> The input:
+ + +

MNXR162019: Phospholipid: diacylglycerol acyltransferase (16:0/16:1(9Z)/16:0)

Reaction: 1,2-Diacyl-sn-glycerol(16:0/16:1(9Z)) (MNXM1091511) + Phosphatidylcholine(18:2(9Z,12Z)/16:0) (MNXM1093779) = 1-18:2(9Z,12Z)-2-lysophosphatidylcholine (MNXM1091653) + Triacylglycerol (16:0/16:1(9Z)/16:0) (MNXM1094176)
Not balanced or not checked.
Compounds:
- 1,2-Diacyl-sn-glycerol(16:0/16:1(9Z)) (MNXM1091511; biggM:12dgr1601619Z)
- Phosphatidylcholine(18:2(9Z,12Z)/16:0) (MNXM1093779; biggM:pc182n6160)
- 1-18:2(9Z,12Z)-2-lysophosphatidylcholine (MNXM1091653; biggM:1agpc182)
- Triacylglycerol (16:0/16:1(9Z)/16:0) (MNXM1094176; biggM:tag1601619Z160)

The same reaction in each source database:
- BiGG PLDAGAT_PALM_HDE_PALM_PC_8_c (Phospholipid: diacylglycerol acyltransferase (16:0/16:1(9Z)/16:0)): 1-18:2(9Z,12Z)-2-lysophosphatidylcholine + Triacylglycerol (16:0/16:1(9Z)/16:0) = 1,2-Diacyl-sn-glycerol(16:0/16:1(9Z)) + Phosphatidylcholine(18:2(9Z,12Z)/16:0)
MNXR169607: reaction in the MetaNetX namespace

Reaction: adenosine 3',5'-bisphosphate + H(+) + 2-hydroxy-17beta-estradiol 3-sulfate = 3'-phosphoadenylyl sulfate + 2-hydroxy-17beta-estradiol
Mass and charge balanced.

The same reaction in each source database:
- Rhea 51076: 2-hydroxy-17beta-estradiol + 3'-phosphoadenylyl sulfate = 2-hydroxy-17beta-estradiol 3-sulfate + adenosine 3',5'-bisphosphate + H(+)
Reaction: H2O + p-Nitrophenyl-N-acetyl-beta-chitobioside <-> N-Acetyl-beta-chitobioside + p-Nitrophenol (SABIO-RK)

Gallus gallus: lysozyme (EC 3.2.1.17), LYZ (P00698). Source: Switching by pulse electric field of the elevated enzymatic reaction in the core of polyion complex micelles (PMID 14664571).
  - H2O + p-Nitrophenyl-N-acetyl-beta-chitobioside => N-Acetyl-beta-chitobioside + p-Nitrophenol; tissue egg white; rate law Michaelis-Menten; pH 7.4, 25 °C; Km(p-Nitrophenyl-N-acetyl-beta-chitobioside) 6.51e-05 M, concentration(unknown compound) 0.00014 M, Vmax 1.74e-08 mol/s
  - p-Nitrophenyl-N-acetyl-beta-chitobioside + H2O => N-Acetyl-beta-chitobioside + p-Nitrophenol; tissue egg white; rate law Michaelis-Menten; pH 7.4, 25 °C; concentration(unknown compound) 0.00014 M, Vmax 1.59e-08 mol/s, Km(p-Nitrophenyl-N-acetyl-beta-chitobioside) 0.0161 M
   enzyme: obtusifoliol-14α-demethylase [Zea mays], encoded by OBT14DM; located in endoplasmic reticulum; evidence: PMID 15377227, 1637175, 1859375, 1571366. Note: Obtusifoliol 14α-demethylase is a sterol 14α-demethylase, OBT14DM, which is classified as CYP51, a member of the cytochrome P450 monooxygenase superfamily. CYP51 is essential for sterol biosynthesis and it is assumed to be the only orthologous P450 family that exists in the fungi, mammal and plant kingdom. Whereas in animals and fungi the 14α-methyl group is the first of the C14 and C4 methyls to be removed, in higher plants the 14α-methyl is removed after one C4 methyl disappears in the main biosynthetic pathway. A thorough enzymatic study of OBT14DM showed that this protein catalyzes the demethylation of obtusifoliol, but not that of lanosterol or eburicol [PMID 1859375]. Three distincts domains of the sterol substrate are governing obtusifoliol demethylation: i) OBT14DM probably has a specific apolar binding site for the side chain, ii) the Δ8-double bond is an absolute requirement for substrate demethylation and iii) the 3-hydroxy group plays a critical role in the enzyme-substrate interaction [PMID 1859375].
7. 4α-methyl-5α-ergosta-8,14,24(28)-trien-3β-ol + NADPH + H+ => 4α-methylfecosterol + NADP+ (EC 1.3.1.70; RXN-4144)
   enzyme: 4α-methyl-5α-ergosta-8,14,24(28)-trien-3β-ol reductase [Solanum lycopersicum], encoded by C14-R (100750253); evidence: PMID 25217510, 28005066. Note: Using an combined approach of transcript co-expression of the first committed cholesterogenesis enzyme in tomato, i.e. the sterol side chain reductase 2 encoded by SSR2 as probe and proteomics data obtained from tomato fruit, skin and flesh tissue corroborating the transcriptome data, resulted in the identification of gene candidates involved in both cholesterol biosynthesis (plants) and phytosterol biosynthesis (plants). Tomato plants VIGS silenced for the sterol C-14 reductase (C14-R) significantly accumulated 4α-methyl-cholesta-8,14-dienol, the substrate for the sterol C-14 reductase catalyzed reaction forming 4α-methyl-5α-cholesta-8-en-3-ol. Hence, in the cholesterogenesis pathway, the C14-R encoded protein acted as 4α-methyl-cholesta-8,14-dienol reductase. The participation of the sterol C-14 reductase (C14-R) in phytosterol biosynthesis (plants) is well known, where it may catalyze the reduction of 4α-methyl-5α-ergosta-8,14,24(28)-trien-3β-ol to 4α-methyl-5α-ergosta-8,24-dien-3β-ol.
   enzyme: Δ14-sterol reductase [Arabidopsis thaliana], encoded by FK (AT3G52940); inhibited by 15-azasterol; evidence: PMID 10859166. Note: The protein encoded by FK was shown by epistatic analysis of various sterol biosynthesis Arabidopsis mutants to be a sterol C-14 reductase involved in the conversion of 4α-methyl-5α-ergosta-8,14,24(28)-trien-3β-ol to 4α-methylfecosterol. Structurally, the Arabidopsis FK protein is highly leucine-rich (16.5%) and almost entirely hydrophobic. Hydropathy plot analysis suggests that FK encodes a membrane protein with eight to nine transmembrane segments and a carboxy-terminal cytosolic tail of about 43 amino acids. Although the enzyme has not been purified, its expression in mutant Δerg24 yeast deficient for sterol C-14 reductase complemented the yeast mutant phenotype.
8. 4α-methylfecosterol <=> 24-methylidenelophenol (EC 5.3.3.5; RXN-4161)
   enzyme: Δ8-Δ7-sterol isomerase [Arabidopsis thaliana], encoded by HYD1 (AT1G20050); evidence: PMID 9862498. Note: The C-8,7 sterol isomerase catalyzes the conversion of 4α-methylfecosterol to 24-methylenelophenol in the higher plant sterol biosynthetic pathway by removal of a hydrogen from the 7β position and the subsequent addition of a hydrogen at the 9α position, reducing the existing Δ8(9) double bond and producing the Δ7(8) double bond of the sterol B ring. The HYD1 cDNA encoding a C-8,7 sterol isomerase was isolated from Arabidopsis. When expressed in a Δerg2 yeast strain deficient in C-8,7 sterol isomerase, HYD1 complemented the mutant phenotype. Epistatic studies of sterol biosynthesis mutant in Arabidopsis confirmed that HYD1 substrate is 4α-methylfecosterol [PMID 12034894, 12100483, 15078327].
   enzyme: 4α-methyl-5α-ergosta-8,24-dien-3β-ol isomerase [Solanum lycopersicum], encoded by 8,7 SI (101259646); located in endoplasmic reticulum membrane; evidence: PMID 25217510, 28005066. Note: Using an combined approach of transcript co-expression of the first committed cholesterogenesis enzyme in tomato, i.e. the sterol side chain reductase 2 encoded by SSR2 as probe and proteomics data obtained from tomato fruit, skin and flesh tissue corroborating the transcriptome data, resulted in the identification of gene candidates involved in both cholesterol biosynthesis (plants) and phytosterol biosynthesis (plants). One of the candidates identified in tomato was 8,7 SI, a probable sterol 8,7 isomerase. The molecular function of the 8,7 SI encoding protein was shown in a mutant yeast incapable of accumulating ergosterol, the most abundant sterol in fungi, due to the deficiency of the sterol 8,7 isomerase encoded by ERG2 in Saccharomyces cerevisiae. The expression of the tomato 8,7 SI in the mutated yeast complemented the ergosterol deficiency showing the ability to carry out the sterol 8,7 isomerase function in yeast, and also for the analogous reactions in both cholesterol biosynthesis (plants) and phytosterol biosynthesis (plants) on 4α-methyl-5α-cholesta-8-en-3-ol and 4α-methyl-5α-ergosta-8,24-dien-3β-ol, respectively.
9. S-adenosyl-L-methionine + 24-methylidenelophenol => H+ + (24Z)-24-ethylidenelophenol + S-adenosyl-L-homocysteine (EC 2.1.1.143; 2.1.1.143-RXN)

+ + +

> Aim of the task: The first line of the records and every line down to the line with "- 1-18:2(9Z,12Z)-2-lysophosphatidylcholine (MNXM1091653;" must be quoted exactly; leave out all else.

> Answer below:
MNXR162019: Phospholipid: diacylglycerol acyltransferase (16:0/16:1(9Z)/16:0)

Reaction: 1,2-Diacyl-sn-glycerol(16:0/16:1(9Z)) (MNXM1091511) + Phosphatidylcholine(18:2(9Z,12Z)/16:0) (MNXM1093779) = 1-18:2(9Z,12Z)-2-lysophosphatidylcholine (MNXM1091653) + Triacylglycerol (16:0/16:1(9Z)/16:0) (MNXM1094176)
Not balanced or not checked.
Compounds:
- 1,2-Diacyl-sn-glycerol(16:0/16:1(9Z)) (MNXM1091511; biggM:12dgr1601619Z)
- Phosphatidylcholine(18:2(9Z,12Z)/16:0) (MNXM1093779; biggM:pc182n6160)
- 1-18:2(9Z,12Z)-2-lysophosphatidylcholine (MNXM1091653; biggM:1agpc182)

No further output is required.